Celiac disease is an autoimmune disorder characterized by atrophy of the intestine villi triggered by ingestion of gluten in genetically susceptible individuals. The association between celiac disease and low BMD has been recognized, but the mechanisms of disturbance are poorly understood. We show imbalance of cytokines relevant to bone metabolism in celiac patients' sera and the direct effect of these sera on in vitro bone cell activity.
Introduction: Celiac disease is associated with mineral metabolism derangement and low BMD. We investigated whether imbalance of serum factors in celiac patients could affect human bone cell activity in vitro.

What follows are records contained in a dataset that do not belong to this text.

# regulation of protein modification process

Organism: Macaca mulatta
Source: Gene Ontology annotations
Aspect: biological process
Evidence codes: IEA electronic annotation

Any process that modulates the frequency, rate or extent of the covalent alteration of one or more amino acid residues within a protein.

Genes annotated directly (1):
- SQSTM1 (sequestosome 1): involved in, IEA

Further genes annotated to more specific terms (163):
A0A1D5R4G6, ADGRB1, ADIPOQ, AIDA, AKT1, AMER1, ANGPT1, ARNT, AXIN1, B7, BAG2, BAG5, BCCIP, BCL10, BEX4, BIRC2, BIRC3, BIRC7, CAMLG, CAPN3, CDK1, CDK5RAP3, CEP63, CEP78, CITED1,
COMMD1, CRTAP, CRY1, CTNNB1, CUL3, DCUN1D1, DCUN1D2, DCUN1D3, DCUN1D5, DDX3X, DERL1, DIP2A, DNAJA1, DNAJB2, EGFR, EGR1, EPAS1, ERF, ERRFI1, FANCI, FANCM, FBXO33, FBXO4, FBXW7, FLCN,
FOXF2, FRY, FSCB, GABARAP, GAS6, GNL3, GNL3L, GPER1, GPS2, GSK3A, GSK3B, GTPBP4, HDAC3, HIF1A, HMGA2, HSP90AA1, HSP90AB1, HSPA5, HSPBP1, HUWE1, IL15, INAVA, ISG15, ITCH, IVNS1ABP,
KCTD10, KLHL40, LAPTM5, LEP, LOC720054, LRRK2, MAPK9, MARCHF7, MINAR1, MTA1, MTBP, MUL1, MYCBP2, N4BP1, NDFIP1, NDFIP2, NOD2, NOP53, NXN, OGT, OTUD4, P3H1, PARK7, PAXIP1, PHF23,
PIAS1, PIAS4, PINK1, PLAA, PPIA, PRICKLE1, PRKCE, PRKCG, PRKN, PRMT3, PSMD10, PTPN22, RBX1, RELA, RIPK2, RPS3, RWDD3, SAE1, SENP2, SH3RF2, SIRT7, SOX7, SPHK1, SPOPL, SPRTN,
SPRY2, SPSB4, STK33, STK4, SVBP, TAF1, TANK, TBC1D7, TCF25, TGFBR1, THY1, TLCD4, TNFAIP3, TNIP1, TPPP, TRIB3, TRIM21, TRIM44, TSPO, TSPYL5, TTC36, U2AF2, UBA2, UBB, UBE2D1,
UBE2N, UBE2V2, UBE3A, UBQLN1, UBXN1, UFL1, USP4, VCP, VPS28, WFS1, WNK1, XIAP, ZC3H12A

Identifier: GO:0031399
Parent terms: is a regulation of protein metabolic process
Regulates: regulates protein modification process
Child terms with annotated genes: regulation of protein phosphorylation (14); negative regulation of protein modification process (67); positive regulation of protein modification process (88); regulation of protein deacetylation (3); regulation of post-translational protein modification (147); regulation of protein acetylation (1)
GLDN
Homo sapiens, miEAA, miRTarBase mature

microRNAs (16):
- hsa-miR-103b
- hsa-miR-1914-5p
- hsa-miR-218-5p
- hsa-miR-29a-3p
- hsa-miR-29b-3p
- hsa-miR-29c-3p
- hsa-miR-4720-3p
- hsa-miR-4804-3p
- hsa-miR-5008-3p
- hsa-miR-5682
- hsa-miR-636
- hsa-miR-6737-3p
- hsa-miR-6804-3p
- hsa-miR-6871-3p
- hsa-miR-7-5p
- hsa-miR-7157-3p
# fluorosis

Organism: Homo sapiens
Source: Harmonizome dataset GeneRIF Biological Term Annotations
Set type: biological term
Association: gene-biological term associations from literature-supported statements describing functions of genes
Measurement: association by literature curation

Genes (9):
CASP3, BGLAP, TP53, ESR2, COL1A2, MPO, EIF2AK3, RELA, MAPK14
microRNA set: PYCR3
Species: Homo sapiens
Database: miEAA, miRTarBase mature

microRNAs (16):
- hsa-miR-492
- hsa-miR-4535
- hsa-miR-626
- hsa-miR-4797-5p
- hsa-miR-4776-5p
- hsa-miR-6861-3p
- hsa-miR-6773-3p
- hsa-miR-1248
- hsa-miR-659-5p
- hsa-miR-924
- hsa-miR-431-5p
- hsa-let-7b-5p
- hsa-miR-500b-3p
- hsa-miR-6879-3p
- hsa-miR-5007-5p
- hsa-miR-6876-3p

Materials and Methods: We studied two groups of celiac patients—one on a gluten-free diet and another before the diet—both with decreased bone mass. Patients were investigated for bone turnover markers, and their sera were used for culturing bone cells from healthy donors and evaluate changes in cell activity.
Results: The N-terminal telopeptide of procollagen type I and interleukin (IL)-6 were higher than normal in patients not on the gluten-free diet. IL-1β and TNF-α/β were normal in all patients. IL-12 was reduced in all patients, whereas IL-18 was reduced only in patients on the diet. The RANKL/Osteoprotegerin (OPG) ratio was increased in patients not on the gluten-free diet. Persistently increased osteoclast numbers were obtained from peripheral blood mononuclear cells of healthy donors on incubation with sera of patients not on the gluten-free diet versus control sera and sera from patients on the diet. In human osteoblasts from healthy individuals, IL-18 was reduced on incubation with sera from all patients, whereas OPG expression was lower when sera from patients not on the diet were used. Proliferation, alkaline phosphatase, and nodule mineralization were increased in osteoblast cultures containing sera from all celiac patients, either on or not on the gluten-free diet.
Conclusions: We conclude that bone loss in celiac disease might also be caused by a cytokine imbalance directly affecting osteoclastogenesis and osteoblast activity.